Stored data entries
——

Modules complete in this genome:
  Valine/isoleucine biosynthesis, pyruvate => valine / 2-oxobutanoate => isoleucine (M00019)
  Serine biosynthesis, glycerate-3P => serine (M00020)
  Cysteine biosynthesis, serine => cysteine (M00021)
  Shikimate pathway, phosphoenolpyruvate + erythrose-4P => chorismate (M00022)
  Tryptophan biosynthesis, chorismate => tryptophan (M00023)
  Phenylalanine biosynthesis, chorismate => phenylpyruvate => phenylalanine (M00024)
  Riboflavin biosynthesis, plants and bacteria, GTP => riboflavin/FMN/FAD (M00125)
  Histidine biosynthesis, PRPP => histidine (M00026)
  Ornithine biosynthesis, glutamate => ornithine (M00028)
  Pyrimidine degradation, uracil => beta-alanine, thymine => 3-aminoisobutanoate (M00046)
  De novo purine biosynthesis, PRPP + glutamine => IMP (M00048)
  Adenine ribonucleotide biosynthesis, IMP => ADP,ATP (M00049)
  Guanine ribonucleotide biosynthesis, IMP => GDP,GTP (M00050)
  Pyrimidine ribonucleotide biosynthesis, UMP => UDP/UTP,CDP/CTP (M00052)
  Cytochrome c oxidase, cbb3-type (M00156)
  Deoxyribonucleotide biosynthesis, ADP/GDP/CDP/UDP => dATP/dGTP/dCTP/dUTP (M00053)
  Leucine degradation, leucine => acetoacetate + acetyl-CoA (M00036)
  Tyrosine biosynthesis, chorismate => arogenate => tyrosine (M00040)
  beta-Oxidation, acyl-CoA synthesis (M00086)
  CMP-KDO biosynthesis, ribulose-5P => CMP-KDO (M00063)
  ADP-LDmanHep biosynthesis, sedoheptulose-7P => ADP-LDmanHep (M00064)
  Tyrosine degradation, tyrosine => homogentisate (M00044)
  Histidine degradation, histidine => N-formiminoglutamate => glutamate (M00045)
  NADH:quinone oxidoreductase, prokaryotes (M00144)
  Succinate dehydrogenase, prokaryotes (M00149)
  Citrate cycle, first carbon oxidation, oxaloacetate => 2-oxoglutarate (M00010)
  Citrate cycle, second carbon oxidation, 2-oxoglutarate => oxaloacetate (M00011)
  Glyoxylate cycle (M00012)
  Glycolysis, core module involving three-carbon compounds (M00002)
  Gluconeogenesis, oxaloacetate => fructose-6P (M00003)
  Pentose phosphate pathway (Pentose phosphate cycle) (M00004)
  PRPP biosynthesis, ribose-5P => PRPP (M00005)
  Pentose phosphate pathway, oxidative phase, glucose-6P => ribulose-5P (M00006)
  NAD biosynthesis, aspartate => quinolinate => NAD (M00115)
  Ubiquinone biosynthesis, prokaryotes, chorismate (+ polyprenyl-PP) => ubiquinol (M00117)
  Glutathione biosynthesis, glutamate => glutathione (M00118)
  Pentose phosphate pathway, non-oxidative phase, fructose-6P => ribose-5P (M00007)
  Entner-Doudoroff pathway, glucose-6P => glyceraldehyde-3P + pyruvate (M00008)
  Citrate cycle (TCA cycle, Krebs cycle) (M00009)
  Proline biosynthesis, glutamate => proline (M00015)
  Lysine biosynthesis, succinyl-DAP pathway, aspartate => lysine (M00016)
  Threonine biosynthesis, aspartate => homoserine => threonine (M00018)
  Coenzyme A biosynthesis, pantothenate => CoA (M00120)
  Heme biosynthesis, plants and bacteria, glutamate => heme (M00121)
  Cobalamin biosynthesis, cobyrinate a,c-diamide => cobalamin (M00122)
  Biotin biosynthesis, pimeloyl-ACP/CoA => biotin (M00123)
  Pyridoxal phosphate biosynthesis, erythrose-4P => pyridoxal-P (M00124)
  Assimilatory sulfate reduction, sulfate => H2S (M00176)
  Homoprotocatechuate degradation, homoprotocatechuate => 2-oxohept-3-enedioate (M00533)
  Trans-cinnamate degradation, trans-cinnamate => acetyl-CoA (M00545)
  Cytochrome bc1 complex respiratory unit (M00151)
  Cytochrome c oxidase, prokaryotes (M00155)
  Benzene degradation, benzene => catechol (M00548)
  UDP-Glc biosynthesis, Glc => UDP-Glc (M00549)
  Betaine biosynthesis, choline => betaine (M00555)
  Glycine cleavage system (M00621)
  Cytochrome o ubiquinol oxidase (M00417)
  Benzoate degradation, benzoate => catechol / methylbenzoate => methylcatechol (M00551)
  Catechol ortho-cleavage, catechol => 3-oxoadipate (M00568)
  Isoleucine biosynthesis, threonine => 2-oxobutanoate => isoleucine (M00570)
  F-type ATPase, prokaryotes and chloroplasts (M00157)
  Leucine biosynthesis, 2-oxoisovalerate => 2-oxoisocaproate (M00432)
  Fatty acid biosynthesis, initiation (M00082)
  Fatty acid biosynthesis, elongation (M00083)
  CAM (Crassulacean acid metabolism), dark (M00168)
  Pyruvate oxidation, pyruvate => acetyl-CoA (M00307)
  beta-Oxidation (M00087)
  Phosphatidylethanolamine (PE) biosynthesis, PA => PS => PE (M00093)
  Arginine biosynthesis, ornithine => arginine (M00844)
  Siroheme biosynthesis, glutamyl-tRNA => siroheme (M00846)
  dTDP-L-Rha biosynthesis, Glc-1P => dTDP-L-Rha (M00793)
  Arginine succinyltransferase pathway, arginine => glutamate (M00879)
  Lipoic acid biosynthesis, plants and bacteria, octanoyl-ACP => dihydrolipoyl-E2/H (M00881)
  Molybdenum cofactor biosynthesis, GTP => molybdenum cofactor (M00880)
  Pyrimidine deoxyribonucleotide biosynthesis, UDP => dTTP (M00938)
  Betaine degradation, bacteria, betaine => pyruvate (M00975)
  Proline degradation, proline => glutamate (M00970)
  Lysine degradation, bacteria, L-lysine => glutarate => succinate/acetyl-CoA (M00957)
  Guanine ribonucleotide degradation, GMP => Urate (M00959)
  UDP-GlcNAc biosynthesis, prokaryotes, Fru-6P => UDP-GlcNAc (M00909)
  Adenine ribonucleotide degradation, AMP => Urate (M00958)
  UDP-MurNAc biosynthesis, Fru-6P => UDP-MurNAc (M00995)
  PreQ1 biosynthesis, GTP => 7-Aminomethyl-7-deazaguanine (M00988)
  UDP-QuiNAc biosynthesis, UDP-GlcNAc => UDP-QuiNAc (M01009)
  UDP-MurNAc biosynthesis, anhMurNAc => UDP-MurNAc (M00996)
  Methylcitrate cycle (M00982)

——

#### [Goal of the exercise]
Restate every entry above exactly as it stands.

#### [Answer box]
Modules complete in this genome:
  Valine/isoleucine biosynthesis, pyruvate => valine / 2-oxobutanoate => isoleucine (M00019)
  Serine biosynthesis, glycerate-3P => serine (M00020)
  Cysteine biosynthesis, serine => cysteine (M00021)
  Shikimate pathway, phosphoenolpyruvate + erythrose-4P => chorismate (M00022)
  Tryptophan biosynthesis, chorismate => tryptophan (M00023)
  Phenylalanine biosynthesis, chorismate => phenylpyruvate => phenylalanine (M00024)
  Riboflavin biosynthesis, plants and bacteria, GTP => riboflavin/FMN/FAD (M00125)
  Histidine biosynthesis, PRPP => histidine (M00026)
  Ornithine biosynthesis, glutamate => ornithine (M00028)
  Pyrimidine degradation, uracil => beta-alanine, thymine => 3-aminoisobutanoate (M00046)
  De novo purine biosynthesis, PRPP + glutamine => IMP (M00048)
  Adenine ribonucleotide biosynthesis, IMP => ADP,ATP (M00049)
  Guanine ribonucleotide biosynthesis, IMP => GDP,GTP (M00050)
  Pyrimidine ribonucleotide biosynthesis, UMP => UDP/UTP,CDP/CTP (M00052)
  Cytochrome c oxidase, cbb3-type (M00156)
  Deoxyribonucleotide biosynthesis, ADP/GDP/CDP/UDP => dATP/dGTP/dCTP/dUTP (M00053)
  Leucine degradation, leucine => acetoacetate + acetyl-CoA (M00036)
  Tyrosine biosynthesis, chorismate => arogenate => tyrosine (M00040)
  beta-Oxidation, acyl-CoA synthesis (M00086)
  CMP-KDO biosynthesis, ribulose-5P => CMP-KDO (M00063)
  ADP-LDmanHep biosynthesis, sedoheptulose-7P => ADP-LDmanHep (M00064)
  Tyrosine degradation, tyrosine => homogentisate (M00044)
  Histidine degradation, histidine => N-formiminoglutamate => glutamate (M00045)
  NADH:quinone oxidoreductase, prokaryotes (M00144)
  Succinate dehydrogenase, prokaryotes (M00149)
  Citrate cycle, first carbon oxidation, oxaloacetate => 2-oxoglutarate (M00010)
  Citrate cycle, second carbon oxidation, 2-oxoglutarate => oxaloacetate (M00011)
  Glyoxylate cycle (M00012)
  Glycolysis, core module involving three-carbon compounds (M00002)
  Gluconeogenesis, oxaloacetate => fructose-6P (M00003)
  Pentose phosphate pathway (Pentose phosphate cycle) (M00004)
  PRPP biosynthesis, ribose-5P => PRPP (M00005)
  Pentose phosphate pathway, oxidative phase, glucose-6P => ribulose-5P (M00006)
  NAD biosynthesis, aspartate => quinolinate => NAD (M00115)
  Ubiquinone biosynthesis, prokaryotes, chorismate (+ polyprenyl-PP) => ubiquinol (M00117)
  Glutathione biosynthesis, glutamate => glutathione (M00118)
  Pentose phosphate pathway, non-oxidative phase, fructose-6P => ribose-5P (M00007)
  Entner-Doudoroff pathway, glucose-6P => glyceraldehyde-3P + pyruvate (M00008)
  Citrate cycle (TCA cycle, Krebs cycle) (M00009)
  Proline biosynthesis, glutamate => proline (M00015)
  Lysine biosynthesis, succinyl-DAP pathway, aspartate => lysine (M00016)
  Threonine biosynthesis, aspartate => homoserine => threonine (M00018)
  Coenzyme A biosynthesis, pantothenate => CoA (M00120)
  Heme biosynthesis, plants and bacteria, glutamate => heme (M00121)
  Cobalamin biosynthesis, cobyrinate a,c-diamide => cobalamin (M00122)
  Biotin biosynthesis, pimeloyl-ACP/CoA => biotin (M00123)
  Pyridoxal phosphate biosynthesis, erythrose-4P => pyridoxal-P (M00124)
  Assimilatory sulfate reduction, sulfate => H2S (M00176)
  Homoprotocatechuate degradation, homoprotocatechuate => 2-oxohept-3-enedioate (M00533)
  Trans-cinnamate degradation, trans-cinnamate => acetyl-CoA (M00545)
  Cytochrome bc1 complex respiratory unit (M00151)
  Cytochrome c oxidase, prokaryotes (M00155)
  Benzene degradation, benzene => catechol (M00548)
  UDP-Glc biosynthesis, Glc => UDP-Glc (M00549)
  Betaine biosynthesis, choline => betaine (M00555)
  Glycine cleavage system (M00621)
  Cytochrome o ubiquinol oxidase (M00417)
  Benzoate degradation, benzoate => catechol / methylbenzoate => methylcatechol (M00551)
  Catechol ortho-cleavage, catechol => 3-oxoadipate (M00568)
  Isoleucine biosynthesis, threonine => 2-oxobutanoate => isoleucine (M00570)
  F-type ATPase, prokaryotes and chloroplasts (M00157)
  Leucine biosynthesis, 2-oxoisovalerate => 2-oxoisocaproate (M00432)
  Fatty acid biosynthesis, initiation (M00082)
  Fatty acid biosynthesis, elongation (M00083)
  CAM (Crassulacean acid metabolism), dark (M00168)
  Pyruvate oxidation, pyruvate => acetyl-CoA (M00307)
  beta-Oxidation (M00087)
  Phosphatidylethanolamine (PE) biosynthesis, PA => PS => PE (M00093)
  Arginine biosynthesis, ornithine => arginine (M00844)
  Siroheme biosynthesis, glutamyl-tRNA => siroheme (M00846)
  dTDP-L-Rha biosynthesis, Glc-1P => dTDP-L-Rha (M00793)
  Arginine succinyltransferase pathway, arginine => glutamate (M00879)
  Lipoic acid biosynthesis, plants and bacteria, octanoyl-ACP => dihydrolipoyl-E2/H (M00881)
  Molybdenum cofactor biosynthesis, GTP => molybdenum cofactor (M00880)
  Pyrimidine deoxyribonucleotide biosynthesis, UDP => dTTP (M00938)
  Betaine degradation, bacteria, betaine => pyruvate (M00975)
  Proline degradation, proline => glutamate (M00970)
  Lysine degradation, bacteria, L-lysine => glutarate => succinate/acetyl-CoA (M00957)
  Guanine ribonucleotide degradation, GMP => Urate (M00959)
  UDP-GlcNAc biosynthesis, prokaryotes, Fru-6P => UDP-GlcNAc (M00909)
  Adenine ribonucleotide degradation, AMP => Urate (M00958)
  UDP-MurNAc biosynthesis, Fru-6P => UDP-MurNAc (M00995)
  PreQ1 biosynthesis, GTP => 7-Aminomethyl-7-deazaguanine (M00988)
  UDP-QuiNAc biosynthesis, UDP-GlcNAc => UDP-QuiNAc (M01009)
  UDP-MurNAc biosynthesis, anhMurNAc => UDP-MurNAc (M00996)
  Methylcitrate cycle (M00982)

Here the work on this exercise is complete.